Domna Samiou was in charge of the tour, together with her collaborators, musicians of traditional music and a troupe of dancers from the 'Eleni Tsaouli' group. They gave sixteen performances in fifteen different venues, which were attended by more than ten thousand spectators, most of them Swedish, who were brought in touch with traditional Greek music for the first time.
The success of the tour was so great (as was proved by the response of the public and the critics), that it led immediately to the prospect of the event being repeated in the near future and also for other forms of projection of Greek folk music [to be pursued] in Sweden.
More specifically, three half hour programs were recorded for the Swedish radio and in September a record with traditional songs will be issued, which will be distributed gratis in schools, other educational or cultural establishments etc. During the same month, Domna Samiou is planned to make another tour in Sweden, performing mainly in schools, as well as perform in other Scandinavian countries.
'There was a lot of enthusiasm from the Swedish audiences during our performances.' Domna Samiou stated herself. 'The musical genre was of course unknown to them, but they were impressed by the sounds, the rhythms, the movements and the Greek costumes.'
In the performances, which were organised by the Swedish Concert Organisation, dances and songs from various parts of Greece were performed; from the Aegean islands, Thrace, Macedonia, Crete, Asia Minor, Dodecanese etc. And there were two different programs. One of longer duration, lasting about eighty minutes and one shorter one of about fifty minutes, which were presented in the different towns depending on the case.
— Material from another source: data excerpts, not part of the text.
DFA IV (cpd26852) in ModelSEED biochemistry

formula C12H20O10, charge 0, mass 324.0; SMILES OC[C@@]12OC[C@H]3O[C@@](CO)(OC[C@@H](O1)[C@@H](O)[C@@H]2O)[C@@H](O)[C@@H]3O; InChIKey WMUHBTATSZQNJG-TWOHWVPZSA-N

Synonyms: alliuminoside; beta-D-fructofuranose-beta-D-fructofuranose 2',6:2,6'-dianhydride; di-beta-D-fructofuranose 2,6':2',6-dianhydride; di-beta-D-fructofuranose 2,6':6,2'-dianhydride; difructose anhydride IV

MetaCyc DFA-IV

Formed in:
- (nothing) => DFA IV (rxn18944, EC 4.2.2.16)
Consumed in:
- H2O + DFA IV <=> Inulobiose (rxn58482)
EIF4EBP1
Organism: Homo sapiens
Identifier: Q13541
Protein name: Eukaryotic translation initiation factor 4E-binding protein 1

Regulation collected from pathway and interaction resources:
- MTOR (Serine/threonine-protein kinase mTOR) inhibits (majority of sources) or activates EIF4EBP1 [ARN, BioGRID, CA1, CancerCellMap, Cui2007, HINT, HPRD, HPRD-phos, InnateDB, KEGG, KEGG-MEDICUS, Kinexus, PhosphoPoint, PhosphoSite, REACH, RLIMS-P, SIGNOR, SPIKE, Sparser, Wang, dbPTM, iPTMnet, phosphoELM; PMID 12150926, 12747827, 15066126, 17693255, 20537536, 9826548, 8895571, 12105188, 10364159, 10779345, 10942774, 10971657, 11438723, 11691836, 11777913, 12604610, 12665511, 15459249, 15767663, 15854902, 16354698, 16798736, 16824195, 17386266, 17517883, 17991864, 18030348, 18337751, 18722121, 18955708, 19299511, 21460630, 24931163, 25686248, 27909983, 30240640, 35904415, 8083223, 9092573, 9405468, 9465032, 17287340, 18669648, 18767875, 19413330, 19651622, 19664995, 20068231, 10405182, 12370290, 12588975, 12912989, 17043358, 17081983, 10471835, 15070431, 16242075, 16404421, 17510057, 17717968, 18283322, 19147279, 19209957, 19291795, 20227039, 20670887, 21190521, 22873724, 23077579, 23360111, 23486913, 23769948, 23972597, 24205284, 24303063, 24358826, 24970798, 25883264, 26255626, 26566757, 26572924, 26985829, 28272965, 28374905, 30200803, 30988429, 34336098, 9204908, 16288292, 17487921, 18220336, 19690332]
- MAPK1 (Mitogen-activated protein kinase 1) inhibits EIF4EBP1 [HPRD, HPRD-phos, KEGG, Kinexus, PhosphoPoint, PhosphoSite, SIGNOR, dbPTM, iPTMnet, phosphoELM; PMID 10779345, 11777913, 12747827, 17287340, 18669648, 18767875, 19413330, 19651622, 19664995, 20068231, 9092573, 9405468, 10942774, 12105188, 8083223, 10364159, 10405182, 11691836, 12370290, 12588975, 12665511, 12912989, 17081983, 17386266, 9465032, 11410517, 11553333, 11799119, 12759354, 15051500, 16339216, 25702871, 25762619, 26170285, 27387559, 27402756, 33658337, 18187866]
- AKT1 (RAC-alpha serine/threonine-protein kinase) activates EIF4EBP1 [HPRD, HPRD-phos, PhosphoPoint, PhosphoSite, REACH, Wang, iPTMnet, phosphoELM; PMID 11777913, 17287340, 18669648, 18767875, 19413330, 19651622, 19664995, 20068231, 10364159, 10405182, 10779345, 10942774, 11691836, 12105188, 12370290, 12665511, 12912989, 17081983, 8083223, 9092573, 9405468, 9465032, 26608656]
- MAPK14 (Mitogen-activated protein kinase 14) inhibits EIF4EBP1 [HPRD, HPRD-phos, Kinexus, PhosphoPoint, PhosphoSite, SIGNOR, Wang, iPTMnet, phosphoELM; PMID 11777913, 17287340, 18669648, 18767875, 19413330, 19651622, 19664995, 20068231, 10364159, 10405182, 10779345, 10942774, 11691836, 12105188, 12370290, 12665511, 12912989, 17043358, 17081983, 8083223, 9092573, 9405468, 9465032]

'Another thing that was very interesting, for us this time, was our meetings with various Swedish groups in local festivals and events. That way we managed to get to know the music and the dancing traditions of this land, which the Swedes have been trying to revive for about ten years now.'
Apart though from Domna Samiou's personal impressions and those of her collaborators (Petros Kalyvas on clarinet, oud and flute, Stefanos Vartanis on violin, Christos Athanasopoulos on lute, Andreas Pappas on percussion and Apostolos Kyriakakis on Cretan lyre), the reaction of the Swedish people to this invasion of Greek traditional music and dance in their Northern country is also interesting.
It is reported from Sweden that the critics wrote the following, among other things, about the Greek performances:
'...Whoever thinks that Greek music is just the bouzouki, should go and listen to Domna Samiou...' and '...the Greek group was one of the highest moments in the ten year history of the international musical events at Sylia lake...' (In those final performances at Sylia lake, which are very renown in Sweden and abroad, Domna Samiou's group played in parallel with the Moscow quartet).
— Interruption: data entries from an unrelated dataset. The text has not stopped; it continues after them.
A biosynthetic gene cluster
Organism: Streptomyces sp. NRRL WC-3703 (NCBI taxon 1463930)
Biosynthetic class: NRPS, Type I
Locus: NZ_JOCH01000080.1, positions 1569-29680
Annotation: completeness unknown, quality questionable.

Genes, in cluster order
- IF71_RS1000000149300 (WP_129820953.1; 262 aa, - strand): hypothetical protein
- IF71_RS0139170 (WP_003981341.1; 585 aa, + strand): DUF262 domain-containing protein
- IF71_RS0139175 (WP_003981343.1; 158 aa, - strand): MSMEG_6728 family protein
- IF71_RS0139180 (WP_003981346.1; 3551 aa, - strand): non-ribosomal peptide synthetase. predicted role: biosynthetic; domain order AMP-binding - nMT - PCP - Condensation_LCL - AMP-binding - PCP - Condensation_LCL - AMP-binding - PCP - Condensation_LCL
- IF71_RS1000000145670 (WP_003981348.1; 243 aa, + strand): 4'-phosphopantetheinyl transferase superfamily protein. predicted role: biosynthetic, additional
- IF71_RS0139190 (WP_003981349.1; 547 aa, - strand): amino acid adenylation domain-containing protein. predicted role: biosynthetic, additional; domain order AMP-binding
- IF71_RS0139195 (WP_003981350.1; 424 aa, - strand): MFS transporter. predicted role: transport
- IF71_RS0139200 (WP_100246535.1; 382 aa, - strand): HAD-IIIC family phosphatase. predicted role: biosynthetic, additional
- IF71_RS0139205 (WP_003981353.1; 340 aa, - strand): 3-oxoacyl-[acyl-carrier-protein] synthase III C-terminal domain-containing protein. predicted role: biosynthetic; domains ksIII
- IF71_RS0139210 (WP_003981355.1; 371 aa, - strand): acyl-CoA dehydrogenase family protein. predicted role: biosynthetic, additional; domains Acyl-CoA_dh_N, Acyl-CoA_dh_M, Acyl-CoA_dh_1
- IF71_RS0139215 (WP_003981357.1; 97 aa, - strand): acyl carrier protein. predicted role: biosynthetic, additional; domain order PP-binding
- IF71_RS0139220 (WP_030185022.1; 288 aa, - strand): 3-hydroxyacyl-CoA dehydrogenase family protein. predicted role: biosynthetic, additional
- IF71_RS0139225 (WP_030185025.1; 1144 aa, - strand): thioester reductase domain-containing protein. predicted role: biosynthetic, additional; domain order PKS_KS(Hybrid-KS) - PKS_DHt - PCP - TD
- IF71_RS1000000148350 (WP_003987412.1; 123 aa, - strand): acyl carrier protein. predicted role: biosynthetic, additional; domain order PCP
- IF71_RS0139235 (WP_003987413.1; 277 aa, - strand): sugar phosphate isomerase/epimerase family protein
- IF71_RS1000000150995 (WP_255304222.1; 40 aa, - strand): hypothetical protein

Assembly line
Modules named Unk have no recorded position, so they may be out of order or listed twice.
Module Unk01 on IF71_RS0139180 (NRPS type1): adenylation selecting tyrosine [Structure-based inference; Mass spectrometry; Feeding study]
Module Unk02 on IF71_RS0139180 (NRPS type1): adenylation selecting tyrosine [Structure-based inference; Mass spectrometry; Feeding study]
Module Unk03 on IF71_RS0139180 (NRPS type1): adenylation selecting 3-hydroxyleucine [Structure-based inference; Mass spectrometry; Feeding study]
Module Unk04 on IF71_RS0139190 (NRPS type1): adenylation selecting alanine [Structure-based inference; Mass spectrometry; Feeding study]

References: PMID 29510029

This cluster makes tyrobetaine (MIBiG BGC0001813).

Compounds
- tyrobetaine
AAG1: pathway-derived functional interactions
Reactome functional interaction network. Organism: Homo sapiens.

AAG1 is acted on by [activation] CASP1, CASP10, CASP3, CASP5, CASP6, CASP7, CASPASE-9C.
AAG1 is functionally linked, without direction, to [same complex, same reaction] EIF2S1.
AAG1 is functionally linked, without direction, to [same complex, shared input] EIF2S2, EIF2S3B, EIF3A, EIF4A1, EIF4E, PTBP1.
AAG1 is functionally linked, without direction, to [same reaction] CASP2, EIF1.
Organism: Homo sapiens

Steps (the source gives no order; links and order are inferred where one step's product is used by another):

Step 1: Transport
Akt1 [cytoplasm] => Akt1 [plasma membrane]
Catalyst: PI-3-4-5-P3 [plasma membrane]
Evidence (PubMed): 17407381
Followed by: step 2

Step 2
Akt1 => Akt1 {active, O-phospho-L-threonine at 308}
Location: plasma membrane
Catalyst: PDK1/Src/Hsp90 {active, form 1}
Where:
  PDK1/Src/Hsp90 {active, form 1} = complex of HSP90 (HSP90AA1), Src, PDK1 (PDPK1) {active, O4'-phospho-L-tyrosine at 9, O-phospho-L-serine at 241}
Evidence (PubMed): 9094314, 17407381, 18024423, 9637919
Followed by: step 18, step 3, step 12, step 6, step 19, step 23, step 13, step 14, step 7, step 16, step 17

Step 3
BAD/BCL-X(L) {form 2} => BAD/BCL-X(L) {form 1}
Catalyst: Akt1 {active, O-phospho-L-threonine at 308} [plasma membrane]
Where:
  BAD/BCL-X(L) {form 2} = complex of BCL-X(L) (BCL2L1), BAD
  BAD/BCL-X(L) {form 1} = complex of BAD {O-phospho-L-serine at 99}, BCL-X(L) (BCL2L1)
Evidence (PubMed): 9346240, 9381178
Followed by: step 4

Step 4: Complex assembly
YWHAZ + BAD/BCL-X(L) {form 1} => BAD/BCL-X(L)/YWHAZ
Where:
  BAD/BCL-X(L)/YWHAZ = complex of BAD {O-phospho-L-serine at 99}, BCL-X(L) (BCL2L1), YWHAZ
Evidence (PubMed): 10949026
Followed by: step 5

Step 5: Complex assembly
BAD/BCL-X(L)/YWHAZ => BAD/YWHAZ {inactive} + BCL-X(L) (BCL2L1)
Catalyst: PKA (PRKACA) {active}
Where:
  BAD/YWHAZ {inactive} = complex of YWHAZ, BAD {O-phospho-L-serine at 99, O-phospho-L-serine at 118}
Evidence (PubMed): 10949026
Followed by: cell survival

Step 6
Akt1 {active, O-phospho-L-threonine at 308} => Akt1 {active, O-phospho-L-threonine at 308, O-phospho-L-serine at 473}
Location: plasma membrane
Catalyst: DNA-PKcs (PRKDC) {active}
Evidence (PubMed): 15262962
Followed by: step 8, step 10

Step 7
Akt1 {active, O-phospho-L-threonine at 308} => Akt1 {active, O-phospho-L-threonine at 308, O-phospho-L-serine at 473}
Location: plasma membrane
Catalyst: mTORC2
Where:
  mTORC2 = complex of mTOR, RICTOR, GBL (MLST8), SIN1 (MAPKAP1)
Evidence (PubMed): 16962653, 16919458, 15718470
Followed by: step 8, step 10

Step 8
FOXO1-3a-4 => FOXO1-3a-4-inactive {inactive}
Location: nucleus
Catalyst: Akt1 {active, O-phospho-L-threonine at 308, O-phospho-L-serine at 473} [plasma membrane]
Where:
  FOXO1-3a-4 = any of FOXO3a, FOXO4, FOXO1
  FOXO1-3a-4-inactive {inactive} = any of FOXO3a {O-phospho-L-threonine at 32, O-phospho-L-serine at 253, O-phospho-L-serine at 315}, FOXO4 {O-phospho-L-threonine at 32, O-phospho-L-serine at 197, O-phospho-L-serine at 262}, FOXO1 {O-phospho-L-threonine at 24, O-phospho-L-serine at 256, O-phospho-L-serine at 319}
Evidence (PubMed): 10102273
Followed by: step 9

Step 9: Complex assembly
FOXO1-3a-4-inactive {inactive} [nucleus] + 14-3-3 family [nucleus] => FOXO1-3a-4/14-3-3 family {inactive} [cytoplasm]
Where:
  14-3-3 family = any of YWHAH, YWHAZ, YWHAQ, YWHAS (SFN), 14-3-3 E (YWHAE), YWHAG, YWHAB
  FOXO1-3a-4/14-3-3 family {inactive} = complex of FOXO1-3a-4-inactive {inactive}, 14-3-3 family
Evidence (PubMed): 11864996, 10217147, 10102273, 10358075
Followed by: negative regulation of cell cycle, cell survival

Step 10
p27Kip1 (CDKN1B) => p27Kip1 (CDKN1B) {O-phospho-L-threonine at 157}
Catalyst: Akt1 {active, O-phospho-L-threonine at 308, O-phospho-L-serine at 473} [plasma membrane]
Evidence (PubMed): 12244302, 12244301, 12244303
Followed by: step 11

Step 11: Complex assembly
KPNA1 + 14-3-3 family [cytoplasm] + p27Kip1 (CDKN1B) {O-phospho-L-threonine at 157} => p27Kip1/KPNA1 {active} + p27Kip1/14-3-3 family {inactive} [cytoplasm]
Where:
  p27Kip1/KPNA1 {active} = complex of KPNA1, p27Kip1 (CDKN1B) {O-phospho-L-threonine at 157}
  p27Kip1/14-3-3 family {inactive} = complex of 14-3-3 family, p27Kip1 (CDKN1B) {O-phospho-L-threonine at 157}
Evidence (PubMed): 15057270, 12244302, 12244301, 12244303
Followed by: negative regulation of cell cycle

Step 12
Caspase 9 (CASP9) => Caspase 9 (CASP9) {inactive, O-phospho-L-serine at 196}
Catalyst: Akt1 {active, O-phospho-L-threonine at 308} [plasma membrane]
Evidence (PubMed): 9812896
Followed by: cell survival

Step 13
GSK3 => GSK3-inactive (GSK3B) {inactive}
Catalyst: Akt1 {active, O-phospho-L-threonine at 308} [plasma membrane]
Where:
  GSK3 = any of GSK3beta, GSK3alpha
  GSK3-inactive (GSK3B) {inactive} = any of GSK3beta {inactive, O-phospho-L-serine at 9}, GSK3alpha {inactive, O-phospho-L-serine at 21}
Evidence (PubMed): 8524413
Followed by: G1/S transition of mitotic cell cycle

Step 14
IKK alpha (CHUK) => IKK alpha (CHUK) {O-phospho-L-threonine at 23}
Location: cytoplasm
Catalyst: Akt1 {active, O-phospho-L-threonine at 308} [plasma membrane]
Evidence (PubMed): 10485710
Followed by: step 15

Step 15
Inputs: IKK alpha (CHUK) {O-phospho-L-threonine at 23}
Location: cytoplasm

Step 16: Complex assembly
ASK1 (MAP3K5) + Akt1 {active, O-phospho-L-threonine at 308} [plasma membrane] => AKT1/ASK1
Positive regulators: the process response to stress
Where:
  AKT1/ASK1 = complex of Akt1 {active, O-phospho-L-threonine at 308}, ASK1 (MAP3K5) {inactive, O-phospho-L-serine at 83}
Evidence (PubMed): 11154276
Followed by: JNK cascade

Step 17: Complex assembly
RAF1 + Akt1 {active, O-phospho-L-threonine at 308} [plasma membrane] => AKT1/RAF1 {active}
Where:
  AKT1/RAF1 {active} = complex of Akt1 {active, O-phospho-L-threonine at 308}, RAF1 {inactive, O-phospho-L-serine at 259}
Evidence (PubMed): 10576741
Followed by: MAPKKK cascade

Step 18
Inputs: Akt1 {active, O-phospho-L-threonine at 308}
Location: plasma membrane

Step 19
Inputs: Akt1 {active, O-phospho-L-threonine at 308}
Location: plasma membrane

Step 20
AKT2 => AKT2 {active, O-phospho-L-threonine at 309}
Catalyst: PDK1 (PDPK1) {active} [plasma membrane] | PI-3-4-5-P3 [plasma membrane]
Evidence (PubMed): 9512493
Followed by: step 21, step 23

Step 21
AS160 (TBC1D4) {active} => AS160 (TBC1D4) {inactive, O-phospho-L-serine at 318, O-phospho-L-serine at 570, O-phospho-L-serine at 588, O-phospho-L-threonine at 642, O-phospho-L-threonine at 751}
Catalyst: AKT2 {active, O-phospho-L-threonine at 309}
Evidence (PubMed): 12637568
Followed by: step 22

Step 22: Transport with reaction
GLUT4 (SLC2A4) [cytoplasm] => GLUT4 (SLC2A4) {active} [plasma membrane]
Catalyst: AS160 (TBC1D4) {inactive, O-phospho-L-serine at 318, O-phospho-L-serine at 570, O-phospho-L-serine at 588, O-phospho-L-threonine at 642, O-phospho-L-threonine at 751}
Evidence (PubMed): 16213228, 12637568
Followed by: glucose import

Step 23: Complex assembly
AKT2 {active, O-phospho-L-threonine at 309} + p21CIP1 (CDKN1A) [nucleus] => AKT2/p21CIP1 {active} [nucleus] + p21CIP1 (CDKN1A) {O-phospho-L-threonine at 145} [nucleus]
Catalyst: Akt1 {active, O-phospho-L-threonine at 308} [plasma membrane]
Where:
  AKT2/p21CIP1 {active} = complex of p21CIP1 (CDKN1A), AKT2 {O-phospho-L-threonine at 309}
Evidence (PubMed): 11231573, 16982699
Followed by: step 24, negative regulation of cell cycle

Step 24: Transport with reaction
p21CIP1 (CDKN1A) {O-phospho-L-threonine at 145} [nucleus] => p21CIP1 (CDKN1A) {inactive, O-phospho-L-threonine at 145} [cytoplasm]
Evidence (PubMed): 11231573
Followed by: negative regulation of cell cycle

Step 25
AKT3 => AKT3 {active, O-phospho-L-threonine at 305}
Catalyst: PI-3-4-5-P3 [plasma membrane] | PDK1 (PDPK1) {active} [plasma membrane]
Evidence (PubMed): 9512493

Members (35): AKT1, AKT2, AKT3, BAD, BCL2L1, CASP9, CDKN1A, CDKN1B, CHUK, FOXO1, FOXO3, FOXO4, GSK3A, GSK3B, HSP90AA1, KPNA1, MAP3K5, MAPKAP1, MLST8, MTOR, PDPK1, PRKACA, PRKDC, RAF1, RICTOR, SFN, SLC2A4, SRC, TBC1D4, YWHAB, YWHAE, YWHAG, YWHAH, YWHAQ, YWHAZ

These steps make up the pathway: Class I PI3K signaling events mediated by Akt
NCI-Nature Pathway Interaction Database pi3kciaktpathway

Outcomes:
- G1/S transition of mitotic cell cycle: positive regulators: GSK3-inactive (GSK3B) {inactive}
- JNK cascade: inhibitors (-): AKT1/ASK1
- MAPKKK cascade: inhibitors (-): AKT1/RAF1 {active}
- cell survival: positive regulators: Caspase 9 (CASP9) {inactive, O-phospho-L-serine at 196}
- cell survival: positive regulators: FOXO1-3a-4/14-3-3 family {inactive}
- cell survival: positive regulators: BCL-X(L) (BCL2L1)
- negative regulation of cell cycle: inhibitors (-): p27Kip1/14-3-3 family {inactive}
- negative regulation of cell cycle: inhibitors (-): p21CIP1 (CDKN1A) {inactive, O-phospho-L-threonine at 145}
- negative regulation of cell cycle: positive regulators: AKT2/p21CIP1 {active}
- negative regulation of cell cycle: inhibitors (-): FOXO1-3a-4/14-3-3 family {inactive}
- glucose import: positive regulators: GLUT4 (SLC2A4) {active}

In closing, the famous Swedish poet Birgen Norman gave one of the most important expressions of the appeal of the performances (he is one of the leading personalities of the labour movement in his country and a lyricist famous throughout Scandinavia). After watching one of the Greek performances at the castle of Erland, he wrote the following poem, called 'Nike1 descends on Erland'2 and dedicated to the Greek group and to Domna Samiou:
The night glows blue-red
over the straights of Kalmar.
Upright she stands on the grass
within the walls of the Castle
at Borgeby
wearing her simple white dress.
A Nike that sings
in strict semitones
drawn from the dawn
of European history.
Don't say that she doesn't have wings.
On her shoulders music flutters
from the heart of a people
who never considered dying.
1Nike: ancient Greek goddess of victory. In modern Greek the word has survived to mean victory.
2Originally translated to Greek by Zannis Psaltis.